Renteria-Gonzalez, alongside transgender detainees Kenia Campos-Flores and Mario Garcia-Valenzuela, claims they were targeted by former assistant warden Manuel Reyes through a coercive work program.
The program allegedly forced detainees to perform grueling tasks, like pushing heavy cinder blocks or metal cabinets across a dorm for 30 minutes, only to move them back, often without proper protective equipment.
"We never had the proper PPE and stuff like that. We never got paid. If we did, it would be like a dollar, no more than five at a time. Or we would work for like a bag of chips or a snack bag from the kitchen, or a soda, just small things like that," Renteria-Gonzalez said.
Sarah Decker, a staff attorney at RFK Human Rights, warns, "The program had actually a much more sinister purpose."
"From my perspective, [it] was designed to punish and physically torture people who identify as LGBTQ or transgender," Decker said. "If this person complained about the abusive conditions or even when people asked for personal protective gear or equipment when working with dangerous chemicals, the response was always, ‘If you wanna be a man, I’ll treat you like a man,’ or ‘aren’t you strong enough? Aren’t you a man?'"

The complaints, filed under the Federal Tort Claims Act, allege ICE was aware of the abuse but failed to act.
"It was hard, it made me feel scared, it made me feel frustrated, it made me feel angry, because we don’t have a voice in here,"Renteria-Gonzalez continued. "When I did speak up about it, when I finally did record it, they only do the ‘protocol’, just to make it seem like they’re doing something."

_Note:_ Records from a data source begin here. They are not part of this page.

Secondary metabolism > betaines > glycinebetaine biosynthesis > choline monooxygenase
Coffea canephora, MapMan bin assignment (PLAZA 5.0)

Identifier: 9.3.1.1
Parent terms: is a Secondary metabolism > betaines > glycinebetaine biosynthesis

Genes assigned to this bin (1):
- Cc01_g11810
# Viral life cycle - HIV-1 - Weissella confusa
KEGG pathway wcf03250
Organism: Weissella confusa (Prokaryotes > Bacteria > Bacilli > Weissella)
Class: Genetic Information Processing > Information processing in viruses

[Genes]
C6P13_08040: peptidylprolyl isomerase [K03767; EC 5.2.1.8]
Pathway: Virion - Hepatitis viruses - Callorhinchus milii (elephant shark)
KEGG pathway cmk03272
Organism: Callorhinchus milii (elephant shark) (Eukaryotes > Animals > other Vertebrates > Cartilaginous fishes)
Class: Genetic Information Processing > Information processing in viruses

Genes
* 103176370: dipeptidyl peptidase 4 isoform X1 [K01278; EC 3.4.14.5]
* egfra (103181270): epidermal growth factor receptor isoform X1 [K04361; EC 2.7.10.1]
* cldn18 (103174645): claudin-18 [K06087]
* 103176907: claudin-10 isoform X1 [K06087]
* 103176908: claudin-10 [K06087]
* 103177521: putative claudin-24 isoform X1 [K06087]
* 103177657: claudin-23-like [K06087]
* cldn2 (103179243): claudin-2 [K06087]
* 103179547: claudin-6-like [K06087]
* cldn23l (103179619): claudin-23 [K06087]
* 103180500: claudin-4-like [K06087]
* 103180502: claudin-4-like [K06087]
* 103180504: claudin-4-like [K06087]
* cldn19 (103181353): claudin-19 [K06087]
* 103181435: claudin-16-like [K06087]
* 103186446: claudin-20 [K06087]
* cldn5a (103188588): claudin 5a [K06087]
* 103188737: claudin-14 [K06087]
* cldn11a (103189322): claudin-11a [K06087]
* 103191449: claudin-1 [K06087]
* 103191450: claudin-16-like [K06087]
* cldn12 (121850970): claudin-12 [K06087]
* si:ch73-61d6.3 (103182021): uncharacterized protein si:ch73-61d6.3 [K06088]
* oclnb (103182692): uncharacterized protein oclnb [K06088]
* hspg2 (103181437): basement membrane-specific heparan sulfate proteoglycan core protein [K06255]
* 103179078: CD9 antigen [K06460]
* cd9 (103185563): CD9 antigen [K06460]
* cd63 (103173860): CD63 antigen [K06497]
* 103176419: CD151 antigen [K06497]
* cd81a (103174828): CD81 molecule a [K06508]
* lamp2 (103178549): lysosome-associated membrane glycoprotein 2 precursor [K06528]
* lamp1a (103185523): lysosome-associated membrane glycoprotein 1a [K06528]
* epcam (103180794): epithelial cell adhesion molecule precursor [K06737]
* tsg101a (103174836): tumor susceptibility 101a [K12183]
* 103172897: charged multivesicular body protein 4b [K12194]
* chmp4ba (103189042): charged multivesicular body protein 4b [K12194]
* 103183186: vacuolar protein sorting-associated protein 4B [K12196]
* vps4a (103188095): vacuolar protein sorting-associated protein 4A [K12196]
* chmp1a (103175959): charged multivesicular body protein 1a [K12197]
* chmp1b (103177782): charged multivesicular body protein 1b [K12197]
* pdcd6ip (103181533): programmed cell death 6-interacting protein isoform X1 [K12200]
* ldlra (103187554): low-density lipoprotein receptor [K12473]
* scarb1 (103184271): scavenger receptor class B member 1 [K13885]
* 103184272: scavenger receptor class B member 1 isoform X1 [K13885]
* slc10a1 (103178494): solute carrier family 10 (sodium/bile acid cotransporter), member 1 [K14341]
* chmp7 (103188995): charged multivesicular body protein 7 [K15053]
* ist1 (103175982): vacuolar protein sorting-associated protein IST1 [K19476]
Organism: Sedimentisphaera cyanobacteriorum. Proteins placed by automatic annotation (unreviewed entries).

Sub-pathway: prephenate from chorismate
Step 1 of 1: chorismate mutase (EC 5.4.99.5); prephenate dehydratase (EC 4.2.1.51). Genes: pheA (L21SP3_01724, A0A1Q2HRP7)
  chorismate = prephenate [RHEA:13897]
  prephenate + H(+) = 3-phenylpyruvate + CO2 + H2O [RHEA:21648]

Pathway: prephenate biosynthesis (metabolic intermediate biosynthesis) in Sedimentisphaera cyanobacteriorum.
Prephenate biosynthesis in Capsella rubella

Class: Metabolic intermediate biosynthesis. Proteins placed by automatic annotation (unreviewed entries).

Sub-pathway: prephenate from chorismate
Step 1 of 1: chorismate mutase (EC 5.4.99.5). Genes: CARUB_v10017586mg (R0FPA4), CARUB_v10020675mg (R0GIA9), CARUB_v10003462mg (R0HCI5)
  chorismate = prephenate [RHEA:13897]
Organism: Arabidopsis thaliana
Source: MapMan bin assignment (PLAZA 5.0)

Genes assigned to this bin (1):
- DHS (deoxyhypusine synthase)

MapMan bin: Protein biosynthesis > translation elongation > eEF5 poly-P/G elongation factor activity > regulatory eEF5 hypusination > deoxyhypusine synthase
Identifier: 17.5.3.2.1
Parent terms: is a Protein biosynthesis > translation elongation > eEF5 poly-P/G elongation factor activity > regulatory eEF5 hypusination
Pathway: Ribosome - Mycoplasma miroungirhinis
KEGG pathway mmio03010
Organism: Mycoplasma miroungirhinis (Prokaryotes > Bacteria > Mycoplasmatota > Mycoplasma)
Only part of this genome's gene assignments is listed here.
Class: Genetic Information Processing > Translation

[Genes]
  HLA92_02745: 50S ribosomal protein L1 [K02863]
  HLA92_01520: 50S ribosomal protein L10 [K02864]
  rplK (HLA92_02740): large subunit ribosomal protein L11 [K02867]
  rplM (HLA92_01685): large subunit ribosomal protein L13 [K02871]
  rplN (HLA92_00755): large subunit ribosomal protein L14 [K02874]
  rplO (HLA92_00795): large subunit ribosomal protein L15 [K02876]
  rplP (HLA92_00740): large subunit ribosomal protein L16 [K02878]
  rplQ (HLA92_00840): large subunit ribosomal protein L17 [K02879]
  rplS (HLA92_01135): large subunit ribosomal protein L19 [K02884]
  rplT (HLA92_01190): large subunit ribosomal protein L20 [K02887]
  rplU (HLA92_01835): large subunit ribosomal protein L21 [K02888]
  rplV (HLA92_00730): large subunit ribosomal protein L22 [K02890]
  rplW (HLA92_00715): large subunit ribosomal protein L23 [K02892]
  rpmA (HLA92_01840): large subunit ribosomal protein L27 [K02899]
  HLA92_02925: 50S ribosomal protein L28 [K02902]
  rplC (HLA92_00705): large subunit ribosomal protein L3 [K02906]
  rpmE (HLA92_00490): large subunit ribosomal protein L31 [K02909]
  rpmF (HLA92_00845): large subunit ribosomal protein L32 [K02911]
  rpmG (HLA92_00090): large subunit ribosomal protein L33 [K02913]
  rpmG (HLA92_00950): large subunit ribosomal protein L33 [K02913]
  rpmH (HLA92_02475): large subunit ribosomal protein L34 [K02914]
  rpmI (HLA92_01195): large subunit ribosomal protein L35 [K02916]
  rpmJ (HLA92_00820): large subunit ribosomal protein L36 [K02919]
  rplD (HLA92_00710): large subunit ribosomal protein L4 [K02926]
  rplE (HLA92_00765): large subunit ribosomal protein L5 [K02931]
  rplF (HLA92_00780): large subunit ribosomal protein L6 [K02933]
  rplL (HLA92_01515): large subunit ribosomal protein L7/L12 [K02935]
  rplI (HLA92_03195): large subunit ribosomal protein L9 [K02939]
  rpsJ (HLA92_00700): small subunit ribosomal protein S10 [K02946]
  rpsK (HLA92_00830): small subunit ribosomal protein S11 [K02948]
  rpsL (HLA92_00230): small subunit ribosomal protein S12 [K02950]
  rpsM (HLA92_00825): small subunit ribosomal protein S13 [K02952]
  rpsO (HLA92_00455): small subunit ribosomal protein S15 [K02956]
  rpsP (HLA92_01145): small subunit ribosomal protein S16 [K02959]
  rpsQ (HLA92_00750): small subunit ribosomal protein S17 [K02961]
  rpsS (HLA92_00725): small subunit ribosomal protein S19 [K02965]
  rpsB (HLA92_01665): small subunit ribosomal protein S2 [K02967]
  HLA92_01435: 30S ribosomal protein S20 [K02968]
  rpsC (HLA92_00735): small subunit ribosomal protein S3 [K02982]
  rpsD (HLA92_01375): small subunit ribosomal protein S4 [K02986]
  rpsE (HLA92_00790): small subunit ribosomal protein S5 [K02988]
  rpsF (HLA92_03170): small subunit ribosomal protein S6 [K02990]
  rpsG (HLA92_00235): small subunit ribosomal protein S7 [K02992]
  rpsH (HLA92_00775): small subunit ribosomal protein S8 [K02994]
  rpsI (HLA92_01680): small subunit ribosomal protein S9 [K02996]
AGORA2 Anaerostipes hadrus ERR1022422: Peptide metabolism
Organism: Anaerostipes hadrus ERR1022422
18 reactions and 4 genes.

1. Hydrolysis of L-alanyl-L-aspartate (ALAASP1c), EC 3.4.11.23
   L-alanyl-L-aspartate + H2O ⇌ L-alanine + L-aspartate  (cytosol)
   Genes: (ERR1022422.contigs.RAST.CDS.2800 or ERR1022422.contigs.RAST.CDS.1767) or ERR1022422.contigs.RAST.CDS.46 or ERR1022422.contigs.RAST.CDS.2221

2. Hydrolysis of L-alanyl-L-glutamine (ALAGLN1c), EC 3.4.11.23
   L-alanyl-L-glutamine + H2O ⇌ L-alanine + L-glutamine  (cytosol)
   Genes: (ERR1022422.contigs.RAST.CDS.2800 or ERR1022422.contigs.RAST.CDS.1767) or ERR1022422.contigs.RAST.CDS.46 or ERR1022422.contigs.RAST.CDS.2221

3. Hydrolysis of L-alanyl-L-glutamate (ALAGLU1c), EC 3.4.11.23
   L-alanyl-L-glutamate + H2O ⇌ L-alanine + L-glutamate  (cytosol)
   Genes: (ERR1022422.contigs.RAST.CDS.2800 or ERR1022422.contigs.RAST.CDS.1767) or ERR1022422.contigs.RAST.CDS.46 or ERR1022422.contigs.RAST.CDS.2221

4. Hydrolysis of L-alanylglycine (ALAGLY1c), EC 3.4.11.23
   L-alanylglycine + H2O ⇌ L-alanine + Glycine  (cytosol)
   Genes: (ERR1022422.contigs.RAST.CDS.2800 or ERR1022422.contigs.RAST.CDS.1767) or ERR1022422.contigs.RAST.CDS.46 or ERR1022422.contigs.RAST.CDS.2221

5. Hydrolysis of L-alanyl-L-histidine (ALAHIS1c), EC 3.4.11.23
   L-alanyl-L-histidine + H2O ⇌ L-alanine + L-histidine  (cytosol)
   Genes: (ERR1022422.contigs.RAST.CDS.1767 or ERR1022422.contigs.RAST.CDS.2800) or ERR1022422.contigs.RAST.CDS.46 or ERR1022422.contigs.RAST.CDS.2221

6. Hydrolysis of L-alanyl-L-leucine (ALALEU1c), EC 3.4.11.23
   L-alanyl-L-leucine + H2O ⇌ L-alanine + L-leucine  (cytosol)
   Genes: (ERR1022422.contigs.RAST.CDS.2800 or ERR1022422.contigs.RAST.CDS.1767) or ERR1022422.contigs.RAST.CDS.46 or ERR1022422.contigs.RAST.CDS.2221

7. Hydrolysis of L-alanyl-L-threonine (ALATHR1c), EC 3.4.11.23
   L-alanyl-L-threonine + H2O ⇌ L-alanine + L-threonine  (cytosol)
   Genes: (ERR1022422.contigs.RAST.CDS.2800 or ERR1022422.contigs.RAST.CDS.1767) or ERR1022422.contigs.RAST.CDS.46 or ERR1022422.contigs.RAST.CDS.2221

8. Hydrolysis of L-methionyl-L-alanine (METALA1c), EC 3.4.11.23
   H2O + L-methionyl-L-alanine ⇌ L-alanine + L-methionine  (cytosol)
   Genes: (ERR1022422.contigs.RAST.CDS.1767 or ERR1022422.contigs.RAST.CDS.2800) or ERR1022422.contigs.RAST.CDS.46 or ERR1022422.contigs.RAST.CDS.2221

9. Hydrolysis of Glycyl-L-methionine (GLYMET1c), EC 3.4.11.23
   Glycyl-L-methionine + H2O ⇌ Glycine + L-methionine  (cytosol)
   Genes: (ERR1022422.contigs.RAST.CDS.1767 or ERR1022422.contigs.RAST.CDS.2800) or ERR1022422.contigs.RAST.CDS.46 or ERR1022422.contigs.RAST.CDS.2221

10. Hydrolysis of Glycyl-L-asparagine (GLYASN1c), EC 3.4.11.23
   Glycyl-L-asparagine + H2O ⇌ L-asparagine + Glycine  (cytosol)
   Genes: (ERR1022422.contigs.RAST.CDS.1767 or ERR1022422.contigs.RAST.CDS.2800) or ERR1022422.contigs.RAST.CDS.46 or ERR1022422.contigs.RAST.CDS.2221

11. Hydrolysis of Glycyl-L-aspartate (GLYASP1c), EC 3.4.11.23
   Glycyl-L-aspartate + H2O ⇌ L-aspartate + Glycine  (cytosol)
   Genes: (ERR1022422.contigs.RAST.CDS.1767 or ERR1022422.contigs.RAST.CDS.2800) or ERR1022422.contigs.RAST.CDS.46 or ERR1022422.contigs.RAST.CDS.2221

12. Hydrolysis of Glycyl-L-glutamine (GLYGLN1c), EC 3.4.11.23
   Glycyl-L-glutamine + H2O ⇌ L-glutamine + Glycine  (cytosol)
   Genes: (ERR1022422.contigs.RAST.CDS.1767 or ERR1022422.contigs.RAST.CDS.2800) or ERR1022422.contigs.RAST.CDS.46 or ERR1022422.contigs.RAST.CDS.2221

13. Hydrolysis of Glycyl-L-glutamate (GLYGLU1c), EC 3.4.11.23
   Glycyl-L-glutamate + H2O ⇌ L-glutamate + Glycine  (cytosol)
   Genes: (ERR1022422.contigs.RAST.CDS.1767 or ERR1022422.contigs.RAST.CDS.2800) or ERR1022422.contigs.RAST.CDS.46 or ERR1022422.contigs.RAST.CDS.2221

14. Hydrolysis of Glycylleucine (GLYLEUHYDROc), EC 3.4.11.2
   Glycylleucine + H2O ⇌ Glycine + L-leucine  (cytosol)
   Genes: (ERR1022422.contigs.RAST.CDS.1767 or ERR1022422.contigs.RAST.CDS.2800) or ERR1022422.contigs.RAST.CDS.46 or ERR1022422.contigs.RAST.CDS.2221

15. Hydrolysis of Glycylphenylalanine (GLYPHEHYc), EC 3.4.11.2
   Glycylphenylalanine + H2O ⇌ Glycine + L-phenylalanine  (cytosol)
   Genes: (ERR1022422.contigs.RAST.CDS.2800 or ERR1022422.contigs.RAST.CDS.1767) or ERR1022422.contigs.RAST.CDS.46 or ERR1022422.contigs.RAST.CDS.2221

16. Hydrolysis of Prolylglycine (GLYPROPRO1c), EC 3.4.13.18
   Glycylproline + H2O ⇌ Glycine + L-proline  (cytosol)
   Genes: (ERR1022422.contigs.RAST.CDS.1767 or ERR1022422.contigs.RAST.CDS.2800) or ERR1022422.contigs.RAST.CDS.46 or ERR1022422.contigs.RAST.CDS.2221

17. Hydrolysis of Glycyl-L-tyrosine (GLYTYR1c), EC 3.4.11.23
   Glycyl-L-tyrosine + H2O ⇌ Glycine + L-tyrosine  (cytosol)
   Genes: (ERR1022422.contigs.RAST.CDS.2800 or ERR1022422.contigs.RAST.CDS.1767) or ERR1022422.contigs.RAST.CDS.46 or ERR1022422.contigs.RAST.CDS.2221

18. Gly-Cys aminopeptidase (AMPTASEGC)
   Gly-Cys + H2O → L-cysteine + Glycine  (cytosol)
   Genes: (ERR1022422.contigs.RAST.CDS.2800 or ERR1022422.contigs.RAST.CDS.1767) or ERR1022422.contigs.RAST.CDS.46 or ERR1022422.contigs.RAST.CDS.2221

Genes: ERR1022422.contigs.RAST.CDS.2800, ERR1022422.contigs.RAST.CDS.1767, ERR1022422.contigs.RAST.CDS.46, ERR1022422.contigs.RAST.CDS.2221
Platelet activation - Artibeus jamaicensis (Jamaican fruit-eating bat)
KEGG pathway ajm04611
Organism: Artibeus jamaicensis (Jamaican fruit-eating bat) (Eukaryotes > Animals > Mammals > Chiroptera)
Class: Organismal Systems > Immune system

Platelets play a key and beneficial role for primary hemostasis on the disruption of the integrity of vessel wall. Platelet adhesion and activation at sites of vascular wall injury is initiated by adhesion to adhesive macromolecules, such as collagen and von Willebrand factor (vWF), or by soluble platelet agonists, such as ADP, thrombin, and thromboxane A2. Different receptors are stimulated by various agonists, almost converging in increasing intracellular Ca2+ concentration that stimulate platelet shape change and granule secretion and ultimately induce the "inside-out" signaling process leading to activation of the ligand-binding function of integrin alpha IIb beta 3. Binding of alpha IIb beta 3 to its ligands, mainly fibrinogen, mediates platelet adhesion and aggregation and triggers "outside-in" signaling, resulting in platelet spreading, additional granule secretion, stabilization of platelet adhesion and aggregation, and clot retraction.

Interactions and regulation (reference wiring, genes placed by orthology):
Thromboxane A2 activates TBXA2R.
TBXA2R activates GNA13 and GNAQ.
GNA13 activates ARHGEF1/ARHGEF12.
ARHGEF1/ARHGEF12 activates RHOA/119047326 [RHOA]/119059816 [RHOA].
RHOA/119047326 [RHOA]/119059816 [RHOA] activates ROCK1/ROCK2.
ROCK1/ROCK2 activates PPP1CC group (PPP1CC, PPP1CA, PPP1CB, PPP1R12A) by phosphorylation.
PPP1CC group activates 119042370 [MYL12]/119042371 [MYL12] by dephosphorylation.
GNAQ activates PLCB3 group (PLCB3, PLCB4, PLCB1, PLCB2).
PLCB3 group activates D-myo-Inositol 1,4,5-trisphosphate and Diacylglycerol.
D-myo-Inositol 1,4,5-trisphosphate activates ITPR1/ITPR2/ITPR3.
Diacylglycerol activates PRKCZ/PRKCI and RASGRP1/RASGRP2.
RASGRP1/RASGRP2 activates RAP1A/RAP1B/119036470 [RAP1B].
RASGRP1/RASGRP2 indirectly activates PLA2G4A group (PLA2G4A, PLA2G4B, PLA2G4E, PLA2G4F, PLA2G4D).
RAP1A/RAP1B/119036470 [RAP1B] activates APBB1IP.
APBB1IP activates TLN1/TLN2.
TLN1/TLN2 activates ITGA2B/ITGB3.
ITGA2B/ITGB3 activates GNA13.
ITGA2B/ITGB3 binds FGA/FGB/FGG.
GNA13 activates SRC.
SRC activates ARHGAP35 by phosphorylation.
SRC activates 119052436 [FCGR2A].
ARHGAP35 inhibits RHOA/119047326 [RHOA]/119059816 [RHOA].
119052436 [FCGR2A] activates SYK.
SYK activates PLCG2.
PLCG2 activates D-myo-Inositol 1,4,5-trisphosphate and Diacylglycerol.
PLA2G4A group activates Arachidonate.
PRKCZ/PRKCI activates RAP1A/RAP1B/119036470 [RAP1B].
F2 activates F2R/F2RL3.
F2R/F2RL3 activates GNA13 and GNAQ.
ATP activates P2RX1.
STIM1 indirectly activates ORAI1.
ADP activates P2RX1, P2RY1 and P2RY12.
P2RY1 activates GNAQ.
P2RY12 activates GNAI2/GNAI1/GNAI3.
GNAI2/GNAI1/GNAI3 activates PIK3CG/PIK3R5/PIK3R6.
GNAI2/GNAI1/GNAI3 inhibits ADCY1 group (ADCY1, ADCY2, ADCY3, ADCY4, ADCY5, ADCY6, ADCY7, ADCY8, ADCY9).
ADCY1 group activates 3',5'-Cyclic AMP.
3',5'-Cyclic AMP inhibits ITPR1/ITPR2/ITPR3.
3',5'-Cyclic AMP activates PRKACA/PRKACB.
PRKACA/PRKACB activates VASP by phosphorylation.
VASP activates ACTB/ACTG1/119046540 [ACTB_G1].
ACTB/ACTG1/119046540 [ACTB_G1] activates ITGA2B/ITGB3.
Calcium cation activates MYLK4 group (MYLK4, MYLK, MYLK2, MYLK3) and RASGRP1/RASGRP2.
MYLK4 group activates 119042370 [MYL12]/119042371 [MYL12] by phosphorylation.
FERMT3 activates ITGA2B/ITGB3.
COL1A2/COL1A1/COL3A1 activates GP6 and ITGA2/ITGB1.
GP6 binds LYN, FYN and FCER1G.
FCER1G binds SYK.
FCER1G activates PIK3CA group (PIK3CA, PIK3CB, PIK3CD, PIK3R2, PIK3R3, PIK3R1).
PIK3CA group indirectly activates the complex of LCP2 + BTK + PLCG2 and AKT2/AKT3/AKT1.
AKT2/AKT3/AKT1 activates NOS3 by phosphorylation.
NOS3 activates Nitric oxide.
Nitric oxide activates GUCY1A1/GUCY1A2/GUCY1B1.
GUCY1A1/GUCY1A2/GUCY1B1 activates 3',5'-Cyclic GMP.
3',5'-Cyclic GMP activates PRKG2/119057172 [PRKG1].
PRKG2/119057172 [PRKG1] activates MAPK14 group (MAPK14, MAPK13, MAPK12, MAPK11).
MAPK14 group activates MAPK3/MAPK1.
MAPK3/MAPK1 indirectly activates PLA2G4A group.
FYN activates FCER1G by phosphorylation.
LYN activates FCER1G by phosphorylation.
ITGA2/ITGB1 activates PIK3CA group.
Prostaglandin I2 activates PTGIR.
PTGIR activates GNAS/119055349 [GNAS].
GNAS/119055349 [GNAS] activates ADCY1 group.
Phosphatidylinositol-3,4,5-trisphosphate activates RASGRP1/RASGRP2 and AKT2/AKT3/AKT1.
ADAMTS13 inhibits VWF.
VWF activates the complex of GP1BA + GP1BB + GP5.
The complex of GP1BA + GP1BB + GP5 binds LYN.
The complex of GP1BA + GP1BB + GP5 activates PIK3CA group.
PTGS1 activates Prostaglandin H2 and Prostaglandin G2.
TBXAS1 activates Thromboxane A2.
Organism: Rattus norvegicus (translated from human by orthology)

Regulation collected from pathway and interaction resources:
- Npy (Pro-neuropeptide Y) activates [this gene product] [CellCall, CellChatDB, CellPhoneDB, CellTalkDB, EMBRACE, Fantom5, Guide2Pharma, HINT, HPMR, HPRD, KEGG, Lit-BM-17, Ramilowski2015, SIGNOR, SPIKE, STRING, Wang, connectomeDB2020, iTALK, scConnect; PMID 12007534, 7559383, 9001438, 9549761, 35507650, 23597562, 16189514]
- Pyy activates [this gene product] [CellChatDB, CellPhoneDB, CellTalkDB, Fantom5, Guide2Pharma, HPMR, HPRD, Ramilowski2015, STRING, connectomeDB2020, iTALK, scConnect; PMID 9549761, 12665544, 127]
- Ppy (Pancreatic polypeptide prohormone) acts on [this gene product] [CellChatDB, CellPhoneDB, CellTalkDB, EMBRACE, Fantom5, STRING, iTALK; PMID 15966750]
- Signalling regulators without a cited paper, each activates [this gene product]: A6HND0, Agt, Cxcl12 [KEGG]
- Transcription factors without a cited paper, each induces transcription of [this gene product]: Nfkb1 [RegNetwork, TFactS, TRED, DoRothEA confidence D]
- Binding partners, no direction known: D4A2D8 [HPRD, SPIKE; PMID 15231747, 17145710]

Target: A6KFL5
Identifier: A6KFL5
Biosynthesis of various siderophores - Pectobacterium punjabense
KEGG pathway ppuj00975
Organism: Pectobacterium punjabense (Prokaryotes > Bacteria > Enterobacteria > Pectobacterium)
Class: Metabolism > Biosynthesis of other secondary metabolites

[Reactions]
- Links L-Aspartate 4-semialdehyde and L-2,4-Diaminobutanoate. L-Glutamate + L-Aspartate 4-semialdehyde <=> 2-Oxoglutarate + L-2,4-Diaminobutanoate (R06977, EC 2.6.1.76). Catalysed by diaminobutyrate-2-oxoglutarate transaminase: E2566_10950.
- Links L-2,4-Diaminobutanoate and 1,3-Diaminopropane. L-2,4-Diaminobutanoate <=> 1,3-Diaminopropane + CO2 (R07650, EC 4.1.1.86). Catalysed by L-2,4-diaminobutyrate decarboxylase: E2566_10945.
Pathway: Tyrosine metabolism - Deferribacter desulfuricans
KEGG pathway ddf00350
Organism: Deferribacter desulfuricans (Prokaryotes > Bacteria > Deferribacterota > Deferribacter)
Class: Metabolism > Amino acid metabolism

Reactions:
- L-Tyrosine <=> 3-(4-Hydroxyphenyl)pyruvate. L-Tyrosine + 2-Oxoglutarate <=> 3-(4-Hydroxyphenyl)pyruvate + L-Glutamate (R00734, EC 2.6.1.9). Catalysed by histidinol-phosphate aminotransferase: hisC (DEFDS_2101).
- 3,4-Dihydroxyphenylethyleneglycol <=> 3,4-Dihydroxymandelaldehyde. 3,4-Dihydroxyphenylethyleneglycol + NAD+ <=> 3,4-Dihydroxymandelaldehyde + NADH + H+ (R04880, EC 1.1.1.1). Catalysed by alcohol dehydrogenase: DEFDS_0763; alcohol dehydrogenase, propanol-preferring: DEFDS_1932.
# Photosynthesis > photophosphorylation > photosystem II > assembly > assembly factor (HCF106)

Organism: Salvia bowleyana
Source: MapMan bin assignment (PLAZA 5.0)

Genes assigned to this bin (1):
- SalBow4G0945

Identifier: 1.1.1.3.4
Parent terms: is a Photosynthesis > photophosphorylation > photosystem II > assembly
Cytoskeleton organisation > plastid movement > motility factor (CHUP)
Chenopodium quinoa, MapMan bin assignment (PLAZA 5.0)

Identifier: 20.5.1
Parent terms: is a Cytoskeleton organisation > plastid movement

Genes assigned to this bin (2):
- LOC110683199 (protein CHUP1, chloroplastic-like)
- LOC110688836 (protein CHUP1, chloroplastic-like)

DHS Assistant Secretary Tricia McLaughlin dismissed the allegations as "another hoax about ICE facilities," contending, "Nobody was forced into coerced labor. The Assistant Warden did not perpetrate or enable any sexual harassment or assault. Nobody was physically abused. And nobody was denied proper medical care."
GEO Group, the facility’s contractor, called the claims "baseless" and part of a "politically motivated" campaign to abolish ICE.
Detainees who complained faced retaliation, including solitary confinement, with one, Mario Garcia-Valenzuela, allegedly beaten and handcuffed.
"There’s a really intense and disturbing paper trail of ICE’s knowledge of what was happening in this facility. This is part of a system of neglect and abuse," Decker emphasized.